MICRO FINANCE ET GESTION DES RISQUES DE VULNÉRABILITÉ PAR LES MÉNAGES RURAUX AU SÉNÉGAL

Jeudi 25 Juin 2015

Le développement de la micro finance a permis à des millions d’acteurs à travers le monde, qui n’avaient pas accès aux systèmes de financement classique, d’accéder au financement de leurs activités de production et/ou de consommation. Au Sénégal, les activités des Systèmes Financiers Décentralisés (SFD), a connu une croissance dynamique, depuis près de trois décennies, en termes de nombre de clients servis, de montants octroyés, d’emplois créés, etc.

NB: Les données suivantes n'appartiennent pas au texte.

# R-1487

Organism: Homo sapiens
Source: Probes & Drugs

Targets (20):
- COQ8A (coenzyme Q8A): biochemical pActivity 6.5
- CSNK1D (casein kinase 1 delta): biochemical pActivity 6.0
- DDR1 (discoidin domain receptor tyrosine kinase 1): biochemical pActivity 6.57
- GAK (cyclin G associated kinase): biochemical pActivity 6.17
- GRK6 (G protein-coupled receptor kinase 6): inhibitor; biochemical pActivity 5.87
- JAK2 (Janus kinase 2): inhibitor; biochemical pActivity 6.22
- MAP4K4 (mitogen-activated protein kinase kinase kinase kinase 4): biochemical pActivity 5.6
- MAPK1 (mitogen-activated protein kinase 1): biochemical pActivity 6.0
- MAPK10 (mitogen-activated protein kinase 10): inhibitor; biochemical pActivity 6.0
- MAPK11 (mitogen-activated protein kinase 11): biochemical pActivity 7.54
- MAPK14 (mitogen-activated protein kinase 14): inhibitor; biochemical pActivity 6.99; drug target
- MAPK8 (mitogen-activated protein kinase 8): biochemical pActivity 7.27
- MAPK9 (mitogen-activated protein kinase 9): inhibitor; biochemical pActivity 5.75
- NLK (nemo like kinase): inhibitor; biochemical pActivity 5.79
- PRKD2 (protein kinase D2): biochemical pActivity 5.2
- PRKD3 (protein kinase D3): biochemical pActivity 5.7
- RPS6KA3 (ribosomal protein S6 kinase A3): biochemical pActivity 6.82
- RPS6KA4 (ribosomal protein S6 kinase A4): biochemical pActivity 7.14
- STK36 (serine/threonine kinase 36): biochemical pActivity 6.48
- TAOK1 (TAO kinase 1): biochemical pActivity 5.5
WP_PI3K_AKT_MTOR_SIGNALING_AND_THERAPEUTIC_OPPORTUNITIES_IN_PROSTATE_CANCER
Homo sapiens, MSigDB 2026.2.Hs, WikiPathways

PI3K AKT mTOR signaling and therapeutic opportunities in prostate cancer

Exact source: WP3844

Members (32):
- PIK3R2 (phosphoinositide-3-kinase regulatory subunit 2)
- RHEB (Ras homolog, mTORC1 binding)
- KRAS (KRas proto-oncogene, GTPase)
- ULK1 (unc-51 like autophagy activating kinase 1)
- PIK3R3 (phosphoinositide-3-kinase regulatory subunit 3)
- MTOR (mechanistic target of rapamycin kinase)
- AKT1 (AKT serine/threonine kinase 1)
- TSC2 (TSC complex subunit 2)
- PIK3CA (phosphatidylinositol-4,5-bisphosphate 3-kinase catalytic subunit alpha)
- PTEN (phosphatase and tensin homolog)
- RPTOR (regulatory associated protein of MTOR complex 1)
- PIK3R1 (phosphoinositide-3-kinase regulatory subunit 1)
- BAD (BCL2 associated agonist of cell death)
- MLST8 (MTOR associated protein MLST8)
- HRAS (HRas proto-oncogene, GTPase)
- MAPKAP1 (MAPK associated protein 1)
- PDK1 (pyruvate dehydrogenase kinase 1)
- EIF4EBP1 (eukaryotic translation initiation factor 4E binding protein 1)
- PIK3CB (phosphatidylinositol-4,5-bisphosphate 3-kinase catalytic subunit beta)
- FOXO4 (forkhead box O4)
- NOS3 (nitric oxide synthase 3)
- GSK3B (glycogen synthase kinase 3 beta)
- RICTOR (RPTOR independent companion of MTOR complex 2)
- PIK3CG (phosphatidylinositol-4,5-bisphosphate 3-kinase catalytic subunit gamma)
- NRAS (NRAS proto-oncogene, GTPase)
- FOXO1 (forkhead box O1)
- TFEB (transcription factor EB)
- CDKN1B (cyclin dependent kinase inhibitor 1B)
- ATG13 (autophagy related 13)
- GRB10 (growth factor receptor bound protein 10)
- RB1CC1 (RB1 inducible coiled-coil 1)
- FOXO3 (forkhead box O3)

Au Sénégal, la nouvelle approche prônée par le secteur de la micro finance, a permis une plus grande diversification de l’offre et une ouverture au monde rural, mais surtout un accroissement de la portée globale du secteur financier, qui se situe aux environs de 20%, portée essentiellement par les SFD. Le développement des services financiers au niveau des zones rurales devrait se traduire par une meilleure prise en compte des besoins des acteurs, en particulier les ménages, en termes de spécificités et de montants adéquats et à temps opportun.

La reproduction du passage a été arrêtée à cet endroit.